Die Lage in Syrien ist sehr kompliziert, die Mittel der USA sind begrenzt. Washington kann kaum militärisch gegen Assad vorgehen, ohne sich damit unmittelbar gegen Moskau und Teheran zu stellen. Auf die Frage nach der Rolle iranischer Milizen, die Assad in Syrien unterstützten, antwortete Trump am Mittwoch mit Äußerungen zum Atomvertrag mit dem Iran. Er werde hier tun, was er tun müsse.

Der Russland-Beauftragte der Bundesregierung, Gernot Erler, kritisierte die Trump-Regierung scharf. Es sei fatal, dass Washington sich derzeit nicht klar positioniere, sagte der SPD-Politiker der „Huffington Post“. „Es gibt etwa keine Forderungen mehr, ein Syrien ohne Assad zu planen wie noch unter Obama.“

Die Akteure im Syrien-Konflikt

Der Vizepräsident des Europäischen Parlaments, Alexander Graf Lambsdorff (FDP), sagte dagegen, er glaube nicht an einen Frieden in Syrien ohne Präsident Assad. „Wenn Syrien befriedet werden soll, dann geht das wegen der russischen Unterstützung für Assad nicht ohne ihn“, sagte der FDP-Politiker der „Nordwest-Zeitung“.
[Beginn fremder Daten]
One subsystem of AGORA2 Streptococcus agalactiae MRI Z1 219, a genome-scale metabolic model of Streptococcus agalactiae MRI Z1 219, version 2.01: 5 reactions and 6 genes.

1. Alanyl Aminopeptidase (Cys-Gly), EC 3.4.11.1, 3.4.11.2, 3.4.11.23, 3.4.13.-, 3.4.13.18
   L-cysteinylglycine + H2O -> L-cysteine + Glycine  (cytosol)
   Genes: (SAG0167_RS118835 or QOR44_RS04050) or SAG0167_RS115325
   Rhea 28786; KEGG R00899; MetaNetX MNXR95828

2. Gamma-Glutamylcysteine Synthetase, EC 6.3.2.2
   ATP + L-cysteine + L-glutamate -> ADP + gamma-L-Glutamyl-L-cysteine + H+ + phosphate  (cytosol)
   Genes: SAG0167_RS114340
   Rhea 13288; KEGG R00894; MetaNetX MNXR100074

3. Glutathione Synthetase, EC 6.3.2.3
   ATP + gamma-L-Glutamyl-L-cysteine + Glycine -> ADP + Reduced glutathione + H+ + phosphate  (cytosol)
   Genes: SAG0167_RS114340
   Rhea 13560; KEGG R00497; MetaNetX MNXR100450

4. glutathione disulfide reductase, EC 1.8.1.7
   2 Reduced glutathione + NADP+ <-> Oxidized glutathione + H+ + NADPH  (cytosol)
   Genes: SAG0167_RS111725
   MetaNetX MNXR2826

5. trypanothione:hydroperoxide oxidoreductase
   N1,N8-Bis(glutathionyl)spermidine + Hydroperoxide <-> H2O + ROH + Trypanothione disulfide  (cytosol)
   Genes: ahpC

Subsystem: Glutathione metabolism
Shigella flexneri 2002017_GCF_000022245.1.seed (wupeng1998/PEAR): Fatty Acid Degradation
Organism: Shigella flexneri 2002017
9 reactions and 6 genes.
The model file names no subsystems; reactions are grouped by the subsystem or pathway that their identifiers have in BiGG, VMH, KEGG or MetaCyc.

- FAD + H+ + Octanoyl-CoA <=> FADH2 + (2E)-Octenoyl-CoA in the cytosol. Octanoyl-CoA:oxygen 2-oxidoreductase (EC 1.3.3.6, 1.3.99.-, 1.3.99.13), encoded by WP_000973114.1.
- NAD + (S)-3-Hydroxybutyryl-CoA <=> NADH + H+ + Acetoacetyl-CoA in the cytosol. (S)-3-Hydroxybutanoyl-CoA:NAD+ oxidoreductase (EC 1.1.1.211, 1.1.1.35), encoded by WP_000424986.1 or WP_000965917.1 or WP_000424986.1 or WP_000965917.1.
- 2 Acetyl-CoA <=> CoA + Acetoacetyl-CoA in the cytosol. Acetyl-CoA:acetyl-CoA C-acetyltransferase (EC 2.3.1.9), encoded by WP_000438763.1 or WP_000531985.1 or WP_000656037.1.
- FAD + H+ + Decanoyl-CoA <=> FADH2 + (2E)-Decenoyl-CoA in the cytosol. Decanoyl-CoA:(acceptor) 2,3-oxidoreductase (EC 1.3.3.6, 1.3.99.-, 1.3.99.13), encoded by WP_000973114.1.
- FAD + H+ + Myristoyl-CoA <=> FADH2 + (2E)-Tetradecenoyl-CoA in the cytosol. Tetradecanoyl-CoA:(acceptor) 2,3-oxidoreductase (EC 1.3.3.6, 1.3.99.-, 1.3.99.13), encoded by WP_000973114.1.
- (S)-3-Hydroxybutyryl-CoA <=> (R)-3-Hydroxybutanoyl-CoA in the cytosol. (S)-3-Hydroxybutanoyl-CoA 3-epimerase (EC 5.1.2.3), encoded by WP_000424986.1 or WP_000965917.1.
- FAD + H+ + Palmitoyl-CoA <=> FADH2 + (2E)-Hexadecenoyl-CoA in the cytosol. Palmitoyl-CoA:oxygen 2-oxidoreductase (EC 1.3.3.6, 1.3.8.9, 1.3.99.-), encoded by WP_000973114.1.
- FAD + H+ + Hexanoyl-CoA <=> FADH2 + (2E)-Hexenoyl-CoA in the cytosol. Hexanoyl-CoA:(acceptor) 2,3-oxidoreductase (EC 1.3.3.6, 1.3.8.1, 1.3.99.-), encoded by WP_000973114.1.
- (S)-3-Hydroxybutyryl-CoA <=> H2O + Crotonyl-CoA in the cytosol. (S)-3-Hydroxybutanoyl-CoA hydro-lyase (EC 4.2.1.-, 4.2.1.17, 4.2.1.55), encoded by WP_000424986.1 or WP_000965917.1.
Vitamin B2 metabolism in Vibrio fluvialis I21563
Subsystem of AGORA2 Vibrio fluvialis I21563, a genome-scale metabolic model of Vibrio fluvialis I21563, version 2.01. It holds 12 reactions and 14 genes.

- D-ribulose 5-phosphate(2-) -> 3,4-dihydroxy-2-butanone 4-phosphate + Formate + H+ in the cytosol. 3,4-Dihydroxy-2-butanone-4-phosphate synthase (EC 4.1.99.12), encoded by (g.210315.CDS.2603 or g.210315.CDS.208) and (g.210315.CDS.2603 or g.210315.CDS.3617). MetaNetX MNXR26412.
- 4-(1-D-Ribitylamino)-5-aminouracil + 3,4-dihydroxy-2-butanone 4-phosphate -> 6,7-Dimethyl-8-(1-D-ribityl)lumazine + 2 H2O + phosphate in the cytosol. riboflavin synthase (EC 2.5.1.9), encoded by g.210315.CDS.2724. MetaNetX MNXR82301.
- 2 6,7-Dimethyl-8-(1-D-ribityl)lumazine -> 4-(1-D-Ribitylamino)-5-aminouracil + Riboflavin in the cytosol. riboflavin synthase (EC 2.5.1.9), encoded by g.210315.CDS.2838. MetaNetX MNXR84099.
- ATP + Riboflavin -> ADP + FMN + H+ in the cytosol. Riboflavin Kinase (EC 2.7.1.26), encoded by (g.210315.CDS.1104) and (g.210315.CDS.1104). KEGG R00549; MetaNetX MNXR103429.
- ATP + FMN + H+ -> FAD + Diphosphate in the cytosol. FMN Adenylyltransferase (EC 2.7.7.2), encoded by (g.210315.CDS.1104) and (g.210315.CDS.1104). Rhea 17240; KEGG R00161; MetaNetX MNXR95501.
- 4 Fe2+ + 4 H+ + O2 -> 4 Fe3+ + 2 H2O in the cytosol. Ferroxidase (EC 1.16.3.1), encoded by g.210315.CDS.3406. MetaNetX MNXR2250.
- GTP + 3 H2O -> 2,5-Diamino-6-hydroxy-4-(5-phosphoribosylamino)-pyrimidine + Formate + 2 H+ + Diphosphate in the cytosol. GTP cyclohydrolase II (EC 3.5.4.25), encoded by g.210315.CDS.2603 or g.210315.CDS.208. MetaNetX MNXR2835.
- 2,5-Diamino-6-hydroxy-4-(5-phosphoribosylamino)-pyrimidine + H2O + H+ -> 5-Amino-6-(5-phosphoribosylamino)uracil + Ammonium in the cytosol. diaminohydroxyphosphoribosylaminopyrimidine deaminase (EC 3.5.4.26), encoded by ((g.210315.CDS.2706) and (g.210315.CDS.2706)) or ((g.210315.CDS.2552 or g.210315.CDS.1018)). MetaNetX MNXR82287.
- 5-Amino-6-(5-phosphoribosylamino)uracil + H+ + NADPH -> 5-Amino-6-(5-phosphoribitylamino)uracil + NADP+ in the cytosol. 5-amino-6-(5-phosphoribosylamino)uracil reductase (EC 1.1.1.193), encoded by ((g.210315.CDS.2706)) or ((g.210315.CDS.2706)). MetaNetX MNXR745.
- 5-Amino-6-(5-phosphoribitylamino)uracil + H2O -> 4-(1-D-Ribitylamino)-5-aminouracil + phosphate in the cytosol. pyrimidine phosphatase (EC 3.1.3.-), no gene assigned. MetaNetX MNXR4352.
- ATP + GTP -> AMP + Guanosine 3-diphosphate 5-triphosphate + H+ in the cytosol. GTP diphosphokinase (EC 2.7.6.5), encoded by ((g.210315.CDS.3628)) or ((g.210315.CDS.492)). MetaNetX MNXR69192.
- H2O + NMN -> phosphate + N-Ribosylnicotinamide in the cytosol. 5-Nucleotidase (dTMP) (EC 3.1.3.35, 3.1.3.5, 3.1.3.89), encoded by g.210315.CDS.1564 or g.210315.CDS.3146. MetaNetX MNXR15016.

Genes: g.210315.CDS.2706, g.210315.CDS.2603, g.210315.CDS.208, g.210315.CDS.3617, g.210315.CDS.2552, g.210315.CDS.1018, g.210315.CDS.3406, g.210315.CDS.1104, g.210315.CDS.3628, g.210315.CDS.492, g.210315.CDS.1564, g.210315.CDS.3146, g.210315.CDS.2724, g.210315.CDS.2838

Bei der Syrien-Konferenz in Brüssel haben die Europäische Union und eine Reihe weiterer Staaten für dieses Jahr 5,6 Milliarden Euro an humanitärer Hilfe für Syrien zugesagt. Für die Zeit von 2018 bis 2020 stünden weitere 3,5 Milliarden Euro bereit, teilte die EU am Mittwoch nach dem Ende der Konferenz mit. Internationale Finanzinstitutionen und Spender wollten zudem insgesamt rund 28 Milliarden Euro an Darlehen zur Verfügung stellen. Bundesaußenminister Sigmar Gabriel hatte während der Konferenz 1,169 Milliarden Euro an zusätzlicher deutscher Hilfe für 2017 und die Zeit danach zugesagt.

Bei der Syrien-Konferenz in London Anfang des vergangenen Jahres habe Deutschland bereits 2,3 Milliarden Euro bis 2019 zugesichert. An dem Gebertreffen nahmen Vertreter von mehr als 70 Staaten und Organisationen teil.